Повисло молчание, было хорошо слышно, как где-то над ними, на уровне второго этажа, барабанит по окнам град камней, звенят стекла, как ударившиеся о стену и потерявшие скорость камни звонко падают в водосточный желоб, тянущийся прямо рядом с ними, над окнами первого этажа. Послышался протяжный, выразительный свисток локомотива.
Тут поднялся шум, заговорили даже те, кто пока держался спокойно, кто до сих пор не шевельнулся, не проронил ни звука; все пришло в движение, словно растревоженный муравейник.
– Дезертиры, усташи, предатели, американские наймиты, враги социализма… – кричал полковник, вытянув руку в том направлении, откуда долетел до них издевательский сигнал машиниста. – Прямо посреди бела дня бегут! Не слышите? Вы что, не понимаете, тут все считают, что об нас можно вытирать ноги, все, даже гребаные железнодорожники! – И тут, совершенно неожиданно для всех присутствующих, пораженных наглостью неизвестного им беглеца, у него вырвалось тихо и оттого страшно: – Но казарму мы не сдадим. – И он снова громко и нервозно выкрикнул: – Дежурный, подать сигнал тревоги! Где дежурный?
В тот же момент, как за спиной полковника дежурный поднес к губам трубу, несколько офицеров бросились к нему и схватили за руки. Перед ними он был беспомощен.

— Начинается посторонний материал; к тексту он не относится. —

One subsystem of SRR9222406.asm1 (Gibbons-Lab/2021_microbiome_course_data), a genome-scale metabolic model of an organism or community that the file does not name: 7 reactions and 2 genes.
The model file names no subsystems; reactions are grouped by the subsystem or pathway that their identifiers have in BiGG, VMH, KEGG or MetaCyc.

1. Levulinate CoA ligase
   4 Oxopentanoate + ATP + CoA → 4 Oxopentanoyl CoA + AMP + Diphosphate  (cytosol)
   Genes: k141_696_37

2. 4 Oxopentanoyl CoA 4 dehydrogenase (NAD)
   4 Oxopentanoyl CoA + H+ + NADH → 4 Hydroxypentanoyl CoA + NAD+  (cytosol)
   Genes: k141_503_45

3. 4 Hydroxypentanoyl CoA kinase
   4 Hydroxypentanoyl CoA + ATP → 4 Phosphooxypentanoyl CoA + ADP + H+  (cytosol)

4. 4 (Phosphooxy pentanoyl CoA mutase
   4 Phosphooxypentanoyl CoA → 3 Pentenoyl CoA + Phosphate  (cytosol)

5. 4 (Phosphooxy pentanoyl CoA mutase
   3 Pentenoyl CoA ⇌ 2 Pentenoyl CoA  (cytosol)

6. 4 (Phosphooxy pentanoyl CoA mutase
   2 Pentenoyl CoA + H2O → 3-Hydroxypentoyl-CoA  (cytosol)

7. 4 Oxopentanoyl CoA 4 dehydrogenase (NADP)
   4 Oxopentanoyl CoA + H+ + NADPH → 4 Hydroxypentanoyl CoA + NADP+  (cytosol)
   Genes: k141_503_45

Genes: k141_503_45, k141_696_37

Subsystem: Alternate Carbon, Levulinate Metabolism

Тем временем в мрачный вестибюль казармы влетело несколько солдат, промокших под уже вовсю лившим дождем, они искали полковника. Их тут же окружили унтер-офицеры и засыпали вопросами:
– Части МВД уже прибыли?
– Ополченцы вместе с МВД?
– Что там вообще происходит?
Взводный, возглавлявший солдат, не отвечая на вопросы, прямо как был, с растрепанными, мокрыми грязно-желтыми волосами, устремился к полковнику и отрапортовал:
– Товарищ полковник. Взводный Иовица Паливукович.
– Докладывай, Паливукович.
– У входа в казарму делегация женщин, они требуют встречи с вами.
– Кто у входа? – изумился полковник, переводя взгляд со взводного на вошедших в этот момент остальных солдат. – Как ты сказал? Какие еще женщины? Что за женщины?
– Я не знаю, что это за женщины, товарищ полковник, но они требуют именно вас. Лично, – пытался выкрутиться солдат.
Спрашивать еще о чем-нибудь не имело больше никакого смысла, потому что шум за окнами становился просто невыносимым. Несколько раз снаружи кто-то сильно, угрожающе тряхнул огромную входную дверь.
– Пусть войдут, впустите их, пусть войдут! Пусть все катятся к чертовой матери, все, все, и усташи, и женщины, все к чертовой матери! – растерялся полковник.
Минуту спустя в зале, где происходило совещание офицеров, появилась группа местных женщин, предводительствуемая взводным. Не зная, как следует вести себя с военными, они кланялись во все стороны.
Вместе с ними, никем не замеченные, вошли и Симаргл с Хорсом, самым страшным, а возглавлял их Черноглав, бог победы с серебряными усами.
– Продолжим, – сказал Черноглав.
– Что вам нужно? Кто вы такие? – продолжил полковник, демонстрируя как свое недовольство, так и наигранную решительность.
– Матери мы, товарищ офицер, – подала голос одна из них. – Матери солдат, которые служат в Югославской народной армии.
– Мы призываем вас пощадить невинные жизни наших сыновей, – произнесла, видимо заранее заготовленную фразу, другая.
– Проявите человечность и не допустите, чтобы пролилась кровь наших детей, – снова заговорила первая.